INPUT RECORDS:

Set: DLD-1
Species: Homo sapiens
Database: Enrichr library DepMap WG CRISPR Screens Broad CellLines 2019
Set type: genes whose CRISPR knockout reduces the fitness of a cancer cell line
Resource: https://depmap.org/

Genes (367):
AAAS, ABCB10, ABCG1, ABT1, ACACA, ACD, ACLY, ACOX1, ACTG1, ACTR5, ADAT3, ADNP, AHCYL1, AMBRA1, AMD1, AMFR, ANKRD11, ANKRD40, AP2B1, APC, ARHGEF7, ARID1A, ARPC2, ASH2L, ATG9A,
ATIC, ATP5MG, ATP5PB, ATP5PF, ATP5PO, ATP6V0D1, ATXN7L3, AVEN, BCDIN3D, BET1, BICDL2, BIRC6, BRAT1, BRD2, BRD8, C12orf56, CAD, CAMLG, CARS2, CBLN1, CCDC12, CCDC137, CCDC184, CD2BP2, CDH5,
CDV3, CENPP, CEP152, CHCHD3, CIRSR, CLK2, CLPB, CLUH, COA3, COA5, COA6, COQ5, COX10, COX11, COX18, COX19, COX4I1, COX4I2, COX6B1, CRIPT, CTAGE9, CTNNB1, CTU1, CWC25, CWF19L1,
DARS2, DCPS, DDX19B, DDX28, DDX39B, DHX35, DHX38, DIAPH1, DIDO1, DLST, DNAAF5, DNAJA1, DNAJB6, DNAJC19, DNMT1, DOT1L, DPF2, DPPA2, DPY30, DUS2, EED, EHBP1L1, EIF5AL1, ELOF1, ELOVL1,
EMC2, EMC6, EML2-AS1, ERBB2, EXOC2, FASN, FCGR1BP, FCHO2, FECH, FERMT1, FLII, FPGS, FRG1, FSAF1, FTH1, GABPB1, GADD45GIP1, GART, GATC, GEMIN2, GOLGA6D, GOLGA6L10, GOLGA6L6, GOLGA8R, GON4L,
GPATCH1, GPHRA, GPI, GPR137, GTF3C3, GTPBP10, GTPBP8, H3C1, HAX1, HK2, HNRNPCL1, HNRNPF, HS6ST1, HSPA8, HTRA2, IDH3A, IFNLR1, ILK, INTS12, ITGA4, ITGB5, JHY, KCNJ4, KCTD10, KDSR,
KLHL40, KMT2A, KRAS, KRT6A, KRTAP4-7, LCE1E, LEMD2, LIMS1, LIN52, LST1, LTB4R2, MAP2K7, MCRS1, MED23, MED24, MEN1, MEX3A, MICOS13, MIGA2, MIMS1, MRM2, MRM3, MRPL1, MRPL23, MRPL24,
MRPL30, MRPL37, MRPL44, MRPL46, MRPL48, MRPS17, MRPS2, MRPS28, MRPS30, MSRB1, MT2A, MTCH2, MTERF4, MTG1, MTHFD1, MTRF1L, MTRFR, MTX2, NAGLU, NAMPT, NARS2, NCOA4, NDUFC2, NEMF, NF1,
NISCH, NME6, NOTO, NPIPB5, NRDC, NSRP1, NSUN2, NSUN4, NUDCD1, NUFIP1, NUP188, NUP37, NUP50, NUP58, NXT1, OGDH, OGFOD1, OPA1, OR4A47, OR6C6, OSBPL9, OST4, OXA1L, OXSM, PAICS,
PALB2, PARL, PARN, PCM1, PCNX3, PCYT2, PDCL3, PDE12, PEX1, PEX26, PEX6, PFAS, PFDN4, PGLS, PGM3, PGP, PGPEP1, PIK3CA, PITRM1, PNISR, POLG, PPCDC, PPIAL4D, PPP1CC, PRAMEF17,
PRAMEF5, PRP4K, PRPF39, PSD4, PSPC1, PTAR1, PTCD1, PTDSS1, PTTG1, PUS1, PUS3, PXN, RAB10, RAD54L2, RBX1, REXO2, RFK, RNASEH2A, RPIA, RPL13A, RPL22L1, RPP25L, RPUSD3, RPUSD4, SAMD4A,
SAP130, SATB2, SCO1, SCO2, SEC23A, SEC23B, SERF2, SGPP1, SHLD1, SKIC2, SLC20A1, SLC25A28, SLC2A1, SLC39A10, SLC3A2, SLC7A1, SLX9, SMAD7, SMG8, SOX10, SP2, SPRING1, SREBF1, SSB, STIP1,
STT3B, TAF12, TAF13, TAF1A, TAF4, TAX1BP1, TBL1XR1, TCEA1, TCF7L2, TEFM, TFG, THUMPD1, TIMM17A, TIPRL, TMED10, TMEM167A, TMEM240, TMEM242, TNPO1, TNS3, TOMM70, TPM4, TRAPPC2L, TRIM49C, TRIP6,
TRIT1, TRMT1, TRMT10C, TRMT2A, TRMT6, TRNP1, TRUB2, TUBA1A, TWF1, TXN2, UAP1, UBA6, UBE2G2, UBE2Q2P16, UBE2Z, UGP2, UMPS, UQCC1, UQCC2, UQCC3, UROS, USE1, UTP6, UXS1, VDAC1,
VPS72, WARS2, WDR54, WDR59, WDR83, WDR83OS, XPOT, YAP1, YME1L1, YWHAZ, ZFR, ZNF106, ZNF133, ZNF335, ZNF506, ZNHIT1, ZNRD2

--

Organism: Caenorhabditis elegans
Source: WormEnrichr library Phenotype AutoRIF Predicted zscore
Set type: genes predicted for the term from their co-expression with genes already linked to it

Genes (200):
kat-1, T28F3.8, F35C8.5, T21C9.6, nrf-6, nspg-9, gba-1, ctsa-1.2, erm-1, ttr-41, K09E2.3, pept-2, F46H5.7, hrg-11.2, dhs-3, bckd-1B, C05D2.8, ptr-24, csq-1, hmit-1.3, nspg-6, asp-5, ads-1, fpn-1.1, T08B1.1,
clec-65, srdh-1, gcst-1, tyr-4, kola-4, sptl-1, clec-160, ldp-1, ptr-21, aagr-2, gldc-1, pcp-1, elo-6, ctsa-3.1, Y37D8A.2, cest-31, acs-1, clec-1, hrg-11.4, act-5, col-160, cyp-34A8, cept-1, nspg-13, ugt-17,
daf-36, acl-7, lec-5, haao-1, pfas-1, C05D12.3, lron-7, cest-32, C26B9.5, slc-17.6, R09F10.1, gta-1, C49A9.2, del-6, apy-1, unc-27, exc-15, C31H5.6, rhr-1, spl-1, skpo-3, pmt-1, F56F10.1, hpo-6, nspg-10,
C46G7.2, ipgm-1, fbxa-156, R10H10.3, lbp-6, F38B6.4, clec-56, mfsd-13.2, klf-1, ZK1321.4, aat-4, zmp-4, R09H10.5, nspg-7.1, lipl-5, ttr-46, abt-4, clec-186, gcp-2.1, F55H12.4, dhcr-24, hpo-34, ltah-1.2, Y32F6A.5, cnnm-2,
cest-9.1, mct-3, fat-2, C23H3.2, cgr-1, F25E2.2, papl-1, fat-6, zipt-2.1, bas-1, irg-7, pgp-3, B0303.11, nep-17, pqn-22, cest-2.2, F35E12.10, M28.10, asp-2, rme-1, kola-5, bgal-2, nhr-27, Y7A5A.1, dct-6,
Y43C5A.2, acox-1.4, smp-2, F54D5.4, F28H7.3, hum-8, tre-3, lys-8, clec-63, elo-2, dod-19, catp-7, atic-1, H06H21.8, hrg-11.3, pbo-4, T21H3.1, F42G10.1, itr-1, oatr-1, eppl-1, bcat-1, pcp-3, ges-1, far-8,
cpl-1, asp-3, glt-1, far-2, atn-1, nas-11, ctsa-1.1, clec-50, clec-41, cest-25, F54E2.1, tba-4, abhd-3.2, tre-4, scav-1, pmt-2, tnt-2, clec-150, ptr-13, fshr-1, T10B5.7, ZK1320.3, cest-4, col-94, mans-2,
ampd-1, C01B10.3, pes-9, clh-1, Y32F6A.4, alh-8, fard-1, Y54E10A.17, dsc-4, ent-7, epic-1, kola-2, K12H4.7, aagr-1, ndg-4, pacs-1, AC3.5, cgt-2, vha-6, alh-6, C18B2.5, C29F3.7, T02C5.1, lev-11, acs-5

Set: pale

...

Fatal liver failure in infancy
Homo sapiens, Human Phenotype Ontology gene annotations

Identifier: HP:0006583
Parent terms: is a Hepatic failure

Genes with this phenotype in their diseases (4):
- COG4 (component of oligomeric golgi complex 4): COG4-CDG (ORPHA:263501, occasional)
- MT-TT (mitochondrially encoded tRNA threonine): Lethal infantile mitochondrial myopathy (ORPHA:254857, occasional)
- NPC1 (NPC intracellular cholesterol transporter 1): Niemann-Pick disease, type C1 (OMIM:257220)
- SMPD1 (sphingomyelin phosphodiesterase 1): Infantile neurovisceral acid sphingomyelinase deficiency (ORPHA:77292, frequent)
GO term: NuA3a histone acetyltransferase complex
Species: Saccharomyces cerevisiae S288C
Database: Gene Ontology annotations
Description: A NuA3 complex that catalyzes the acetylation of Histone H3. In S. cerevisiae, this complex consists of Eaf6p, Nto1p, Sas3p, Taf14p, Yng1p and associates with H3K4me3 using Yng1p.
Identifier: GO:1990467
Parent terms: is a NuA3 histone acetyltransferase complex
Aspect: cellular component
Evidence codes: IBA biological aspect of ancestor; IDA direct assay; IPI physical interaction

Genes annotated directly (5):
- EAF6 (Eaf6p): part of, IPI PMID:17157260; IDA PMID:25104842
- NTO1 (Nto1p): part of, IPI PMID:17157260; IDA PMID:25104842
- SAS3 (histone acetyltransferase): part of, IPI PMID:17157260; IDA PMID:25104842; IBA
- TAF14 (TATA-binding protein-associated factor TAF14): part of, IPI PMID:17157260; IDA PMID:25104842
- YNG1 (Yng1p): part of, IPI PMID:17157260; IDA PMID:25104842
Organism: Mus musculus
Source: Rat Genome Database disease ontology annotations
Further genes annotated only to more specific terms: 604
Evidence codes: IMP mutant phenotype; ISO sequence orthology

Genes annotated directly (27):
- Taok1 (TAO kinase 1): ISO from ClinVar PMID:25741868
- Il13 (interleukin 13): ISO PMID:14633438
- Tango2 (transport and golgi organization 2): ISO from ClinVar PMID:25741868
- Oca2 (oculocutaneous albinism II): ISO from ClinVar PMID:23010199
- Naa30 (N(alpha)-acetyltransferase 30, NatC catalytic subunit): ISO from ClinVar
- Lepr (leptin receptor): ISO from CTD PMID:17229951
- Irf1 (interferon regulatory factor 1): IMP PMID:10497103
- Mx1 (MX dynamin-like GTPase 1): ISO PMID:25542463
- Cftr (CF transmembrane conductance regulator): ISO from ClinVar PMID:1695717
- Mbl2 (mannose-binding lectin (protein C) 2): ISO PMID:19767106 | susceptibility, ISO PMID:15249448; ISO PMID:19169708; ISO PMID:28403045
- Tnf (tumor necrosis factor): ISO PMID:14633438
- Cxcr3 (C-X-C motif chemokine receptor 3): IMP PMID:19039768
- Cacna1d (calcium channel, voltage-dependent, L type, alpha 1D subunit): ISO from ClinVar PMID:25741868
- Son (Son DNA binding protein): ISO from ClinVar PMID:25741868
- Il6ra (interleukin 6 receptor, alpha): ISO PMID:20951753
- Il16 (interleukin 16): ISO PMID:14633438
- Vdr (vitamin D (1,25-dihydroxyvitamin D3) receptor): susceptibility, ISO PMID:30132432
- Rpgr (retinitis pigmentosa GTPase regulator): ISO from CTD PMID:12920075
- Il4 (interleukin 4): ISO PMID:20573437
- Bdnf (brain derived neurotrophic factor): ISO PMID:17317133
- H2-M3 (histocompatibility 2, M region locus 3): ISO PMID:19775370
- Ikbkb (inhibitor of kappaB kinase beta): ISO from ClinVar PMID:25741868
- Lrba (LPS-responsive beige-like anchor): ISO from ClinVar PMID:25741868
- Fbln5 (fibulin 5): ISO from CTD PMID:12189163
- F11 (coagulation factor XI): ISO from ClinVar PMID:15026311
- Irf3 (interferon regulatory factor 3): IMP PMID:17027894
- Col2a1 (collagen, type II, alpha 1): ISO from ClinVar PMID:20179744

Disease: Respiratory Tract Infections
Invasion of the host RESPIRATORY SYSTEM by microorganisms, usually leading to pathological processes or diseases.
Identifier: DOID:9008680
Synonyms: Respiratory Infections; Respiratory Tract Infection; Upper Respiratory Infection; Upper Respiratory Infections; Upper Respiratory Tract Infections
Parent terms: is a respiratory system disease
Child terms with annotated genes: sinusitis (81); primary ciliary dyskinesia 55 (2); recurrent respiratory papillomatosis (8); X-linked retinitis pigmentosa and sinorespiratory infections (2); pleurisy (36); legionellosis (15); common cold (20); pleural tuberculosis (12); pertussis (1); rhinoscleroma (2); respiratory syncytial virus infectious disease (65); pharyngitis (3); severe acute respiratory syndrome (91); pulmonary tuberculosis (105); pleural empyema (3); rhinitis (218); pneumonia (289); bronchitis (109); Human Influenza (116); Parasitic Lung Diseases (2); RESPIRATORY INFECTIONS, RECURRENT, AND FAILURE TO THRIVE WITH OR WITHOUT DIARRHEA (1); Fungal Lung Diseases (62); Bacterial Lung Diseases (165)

WORK TASK: Among the records above, extract exactly the lines from the line with "- Oca2 (oculocutaneous" to the line with "- Bdnf (brain", both lines included, and leave out the rest.

REPLY:
- Oca2 (oculocutaneous albinism II): ISO from ClinVar PMID:23010199
- Naa30 (N(alpha)-acetyltransferase 30, NatC catalytic subunit): ISO from ClinVar
- Lepr (leptin receptor): ISO from CTD PMID:17229951
- Irf1 (interferon regulatory factor 1): IMP PMID:10497103
- Mx1 (MX dynamin-like GTPase 1): ISO PMID:25542463
- Cftr (CF transmembrane conductance regulator): ISO from ClinVar PMID:1695717
- Mbl2 (mannose-binding lectin (protein C) 2): ISO PMID:19767106 | susceptibility, ISO PMID:15249448; ISO PMID:19169708; ISO PMID:28403045
- Tnf (tumor necrosis factor): ISO PMID:14633438
- Cxcr3 (C-X-C motif chemokine receptor 3): IMP PMID:19039768
- Cacna1d (calcium channel, voltage-dependent, L type, alpha 1D subunit): ISO from ClinVar PMID:25741868
- Son (Son DNA binding protein): ISO from ClinVar PMID:25741868
- Il6ra (interleukin 6 receptor, alpha): ISO PMID:20951753
- Il16 (interleukin 16): ISO PMID:14633438
- Vdr (vitamin D (1,25-dihydroxyvitamin D3) receptor): susceptibility, ISO PMID:30132432
- Rpgr (retinitis pigmentosa GTPase regulator): ISO from CTD PMID:12920075
- Il4 (interleukin 4): ISO PMID:20573437
- Bdnf (brain derived neurotrophic factor): ISO PMID:17317133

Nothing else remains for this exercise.